Cardiolipin Biosynthesis CL(10:0/i-13:0/15:0/a-15:0) (SMP0180666)

Organism: Homo sapiens
Category: Metabolite Pathway / Metabolic

Reactions among these elements
1. Dihydroxyacetone phosphate + NADH => Glycerol 3-phosphate + NAD; catalyst: Glycerol-3-phosphate dehydrogenase [NAD(+)], cytoplasmic (GPD1)
2. Decanoyl-CoA + Glycerol 3-phosphate => Coenzyme A + LysoPA(10:0/0:0); catalyst: Glycerol-3-phosphate acyltransferase (GPAM), glycerol-3-phosphate acyltransferase
3. LysoPA(10:0/0:0) + Isotridecanoyl-CoA => Coenzyme A + PA(10:0/i-13:0); catalyst: 1-Acyl-sn-glycerol-3-phosphate acyltransferase epsilon

Proteins
Glycerol-3-phosphate dehydrogenase [NAD(+)], cytoplasmic (GPD1, P21695); 1-Acyl-sn-glycerol-3-phosphate acyltransferase epsilon (AGPAT5, Q9NUQ2); Phosphatidate cytidylyltransferase 2 (CDS2, O95674); CDP-diacylglycerol--glycerol-3-phosphate 3-phosphatidyltransferase, mitochondrial (PGS1, Q32NB8); Phosphatidylglycerophosphatase and protein-tyrosine phosphatase 1 (PTPMT1, Q8WUK0); Cardiolipin synthase (CRLS1, Q9UJA2); Glycerol-3-phosphate acyltransferase

Genes in the diagram
GPAM

Metabolites
Coenzyme A; Cytidine monophosphate; Cytidine triphosphate; Decanoyl-CoA; Dihydroxyacetone phosphate; Glycerol 3-phosphate; Hydrogen Ion; Isotridecanoyl-CoA; LysoPA(10:0/0:0); NAD; NADH; PA(10:0/i-13:0); PG(16:0/16:0); Phosphate; Pyrophosphate; Water

Description
Cardiolipin (CL) is an important component of the inner mitochondrial membrane where it constitutes about 20% of the total lipid composition. It is essential for the optimal function of numerous enzymes that are involved in mitochondrial energy metabolism (Wikipedia). Cardiolipin biosynthesis occurs mainly in the mitochondria, but there also exists an alternative synthesis route for CDP-diacylglycerol that takes place in the endoplasmic reticulum. This second route may supplement this pathway. All membrane-localized enzymes are coloured dark green in the image. First, dihydroxyacetone phosphate (or glycerone phosphate) from glycolysis is used by the cytosolic enzyme glycerol-3-phosphate dehydrogenase [NAD(+)] to synthesize sn-glycerol 3-phosphate. Second, the mitochondrial outer membrane enzyme glycerol-3-phosphate acyltransferase esterifies an acyl-group to the sn-1 position of sn-glycerol 3-phosphate to form 1-acyl-sn-glycerol 3-phosphate (lysophosphatidic acid or LPA). Third, the enzyme 1-acyl-sn-glycerol-3-phosphate acyltransferase converts LPA into phosphatidic acid (PA or 1,2-diacyl-sn-glycerol 3-phosphate) by esterifying an acyl-group to the sn-2 position of the glycerol backbone. PA is then transferred to the inner mitochondrial membrane to continue cardiolipin synthesis. Fourth, magnesium-dependent phosphatidate cytidylyltransferase catalyzes the conversion of PA into CDP-diacylglycerol. Fifth, CDP-diacylglycerol--glycerol-3-phosphate 3-phosphatidyltransferase synthesizes phosphatidylglycerophosphate (PGP). Sixth, phosphatidylglycerophosphatase and protein-tyrosine phosphatase dephosphorylates PGP to form phosphatidylglycerol (PG). Last, cardiolipin synthase catalyzes the synthesis of cardiolipin by transferring a phosphatidyl group from a second CDP-diacylglycerol to PG. It requires a divalent metal cation cofactor.

References
PMID 16678169, PMID 21173190, PMID 22409430, PMID 16460752, PMID 24549054, PMID 7772607, PMID 14702039, PMID 17974005
One subsystem of AGORA2 Streptococcus sanguinis VMC66, a genome-scale metabolic model of Streptococcus sanguinis VMC66, version 2.01: 146 reactions and 121 genes.

- ATP + H2O => ADP + H+ + phosphate in the cytosol. Demand for ATP, Cytosolic, no gene assigned. MetaNetX MNXR892.
- => DNA replication in the cytosol. DNA replication, encoded by unknown gene and HMPREF9398_RS07230 and HMPREF9398_RS10915 and HMPREF9398_RS06200 and HMPREF9398_RS08460 and (WP_002894610.1 or HMPREF9398_RS07485) and HMPREF9398_RS07615 and HMPREF9398_RS04045 and unknown gene and HMPREF9398_RS03390 and (DQM63_RS10415 [WP_002896737.1] or HMPREF9398_RS01480 or DQM63_RS09330 [WP_002896496.1]) and HMPREF9398_RS07490 and HMPREF9398_RS05090 and HMPREF9398_RS05110 and (HMPREF9398_RS04880 or WP_032914166.1) and HMPREF9398_RS02640 and unknown gene and HMPREF9398_RS06555 and (HMPREF9398_RS05045 or WP_032914161.1) and HMPREF9398_RS08465 and HMPREF9398_RS02795 and (WP_002895946.1 or HMPREF9398_RS03265) and (gyrB [WP_002895870.1] or HMPREF9398_RS03515 or WP_032914317.1).
- => Protein biosynthesis in the cytosol. Protein biosynthesis, encoded by HMPREF9398_RS05250 and HMPREF9398_RS00845 and (HMPREF9398_RS02095 or HMPREF9398_RS02105 or HMPREF9398_RS02100) and HMPREF9398_RS06270 and HMPREF9398_RS07875 and (WP_002894308.1 or HMPREF9398_RS08415) and unknown gene and HMPREF9398_RS05285 and HMPREF9398_RS06275 and HMPREF9398_RS04520 and HMPREF9398_RS06420 and HMPREF9398_RS04315 and HMPREF9398_RS07835 and unknown gene and HMPREF9398_RS01475 and HMPREF9398_RS03660 and HMPREF9398_RS07765 and HMPREF9398_RS09600 and HMPREF9398_RS07805 and HMPREF9398_RS07880 and HMPREF9398_RS07790 and HMPREF9398_RS06610 and HMPREF9398_RS08525 and HMPREF9398_RS08905 and HMPREF9398_RS10760 and unknown gene and HMPREF9398_RS07175 and HMPREF9398_RS09930 and HMPREF9398_RS07845 and HMPREF9398_RS10325 and HMPREF9398_RS07885 and HMPREF9398_RS10000 and HMPREF9398_RS05700 and (HMPREF9398_RS10920 or WP_032913960.1) and HMPREF9398_RS08655 and unknown gene and HMPREF9398_RS09300 and HMPREF9398_RS07855 and HMPREF9398_RS04325 and HMPREF9398_RS02085 and HMPREF9398_RS07810 and HMPREF9398_RS07800 and HMPREF9398_RS07865 and HMPREF9398_RS05450 and HMPREF9398_RS07815 and HMPREF9398_RS07760 and HMPREF9398_RS07860 and HMPREF9398_RS02090 and HMPREF9398_RS07785 and HMPREF9398_RS06845 and HMPREF9398_RS10040 and HMPREF9398_RS10580 and HMPREF9398_RS07825 and HMPREF9398_RS01485 and HMPREF9398_RS04515 and HMPREF9398_RS04185 and HMPREF9398_RS07840 and HMPREF9398_RS02540 and HMPREF9398_RS07820 and HMPREF9398_RS08620 and HMPREF9398_RS07660 and HMPREF9398_RS02940 and HMPREF9398_RS10765 and HMPREF9398_RS03670 and HMPREF9398_RS07750 and HMPREF9398_RS07830 and (HMPREF9398_RS02080 or HMPREF9398_RS08990) and HMPREF9398_RS10045 and HMPREF9398_RS08920 and HMPREF9398_RS07795 and HMPREF9398_RS03255 and HMPREF9398_RS07850 and HMPREF9398_RS00320 and HMPREF9398_RS07870 and HMPREF9398_RS09030 and HMPREF9398_RS09750 and HMPREF9398_RS09755.
- => RNA transcription in the cytosol. RNA transcription, encoded by HMPREF9398_RS10690 and (HMPREF9398_RS03270 or WP_002895944.1) and HMPREF9398_RS00335 and HMPREF9398_RS00330 and (rnpA [WP_002893914.1] or HMPREF9398_RS09620) and HMPREF9398_RS07755 and HMPREF9398_RS06580 and HMPREF9398_RS04445 and (WP_002894942.1 or HMPREF9398_RS06560 or WP_002893777.1) and HMPREF9398_RS05410 and HMPREF9398_RS06575 and unknown genes.
Boundary reactions, cytosol, leaves the system: 2-(Hydroxymethyl)phenol; 5-deoxyribose; 5-Methylthio-D-ribose; Hydroquinone; Sodium; teichuronic acid (GlcA + GalNac, 45 repeating unit).
Boundary reactions, cytosol, both ways: 4,5-dihydroxy-2,3-pentanedione; Produced biomass; Peptidoglycan polymer (n-1 subunits).
Boundary reactions, extracellular space, both ways: meso-2,6-Diaminoheptanedioate; 4-Aminobenzoate; chenodeoxycholate; Acetate; Acetaldehyde; N-acetyl-D-glucosamine; N-acetylneuraminate; Adenine; Adenosylcobalamin; L-alanine; L-alanyl-L-aspartate; L-alanyl-L-glutamine; L-alanyl-L-glutamate; L-alanylglycine; L-alanyl-L-histidine; L-alanyl-L-leucine; L-alanyl-L-threonine; L-arabinose; Arbutin; L-arginine; L-aspartate; Biotin; calcium(2+); Cob(I)alamin; Cob(II)alamin; Cadmium; cellobiose; L-cysteinylglycine; Cholate; Chloride; Carbon dioxide; Co2+; Cu2+; L-cysteine; deoxycholic acid; Gemcitabine; 2,2-Difluorodeoxyuridine; glycochenodeoxycholate; Ethanolamine; Ethanol; Fe3+; Ferrichrome; Folate; Formate; D-Fructose; D-Galactose; galactitol; D-Glucosamine; glycolaldehyde; glycocholate; D-glucose; L-glutamine; L-glutamate; Glycine; Glycyl-L-asparagine; Glycyl-L-aspartate; glycine betaine; Glycerol; Gly-Cys; Glycyl-L-glutamine; Glycyl-L-glutamate; Glycylleucine; Glycyl-L-methionine; Glycylphenylalanine; Glycylproline; Glycyl-L-tyrosine; Guanine; proton; Water; Hydrogen peroxide; Hydrogen sulfide; Hg2+; L-histidine; L-isoleucine; potassium; L-lactate; Lactulose; Lactose; L-leucine; L-lysine; Maltose; Maltohexaose; maltotriose; D-Mannose; mannotriose (beta-1,4); D-Methionine; L-methionine; L-methionyl-L-alanine; L-methionine-R-sulfoxide; L-Methionine Sulfoxide; magnesium; Mn2+; D-Mannitol; Menaquinone 8; Sodium; Nicotinate; Nicotinamide; Ammonium; NMN; O2; Ornithine; Lead; L-phenylalanine; Protoheme; hydrogenphosphate; (R)-Pantothenate; L-proline; Putrescine; Pyridoxamine; Pyridoxal; Pyridoxine; Ubiquinone-8; Riboflavin; Salicin; D-glucitol; L-serine; sulfate; Spermidine; Stachyose; Succinate; Sucrose; Taurine; taurocholate; taurochenodeoxycholate; Taurodeoxycholic acid; Thiamin; L-threonine; Trehalose; L-tryptophan; L-tyrosine; uracil; L-valine; Zinc.

Subsystem: Exchange/demand reaction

__Exercise details__. In the listing above, find the line with "3. LysoPA(10:0/0:0) +" and the line with "Description"; set down exactly those two lines and every line between them, nothing more.

__Task answer__.
3. LysoPA(10:0/0:0) + Isotridecanoyl-CoA => Coenzyme A + PA(10:0/i-13:0); catalyst: 1-Acyl-sn-glycerol-3-phosphate acyltransferase epsilon

Proteins
Glycerol-3-phosphate dehydrogenase [NAD(+)], cytoplasmic (GPD1, P21695); 1-Acyl-sn-glycerol-3-phosphate acyltransferase epsilon (AGPAT5, Q9NUQ2); Phosphatidate cytidylyltransferase 2 (CDS2, O95674); CDP-diacylglycerol--glycerol-3-phosphate 3-phosphatidyltransferase, mitochondrial (PGS1, Q32NB8); Phosphatidylglycerophosphatase and protein-tyrosine phosphatase 1 (PTPMT1, Q8WUK0); Cardiolipin synthase (CRLS1, Q9UJA2); Glycerol-3-phosphate acyltransferase

Genes in the diagram
GPAM

Metabolites
Coenzyme A; Cytidine monophosphate; Cytidine triphosphate; Decanoyl-CoA; Dihydroxyacetone phosphate; Glycerol 3-phosphate; Hydrogen Ion; Isotridecanoyl-CoA; LysoPA(10:0/0:0); NAD; NADH; PA(10:0/i-13:0); PG(16:0/16:0); Phosphate; Pyrophosphate; Water

Description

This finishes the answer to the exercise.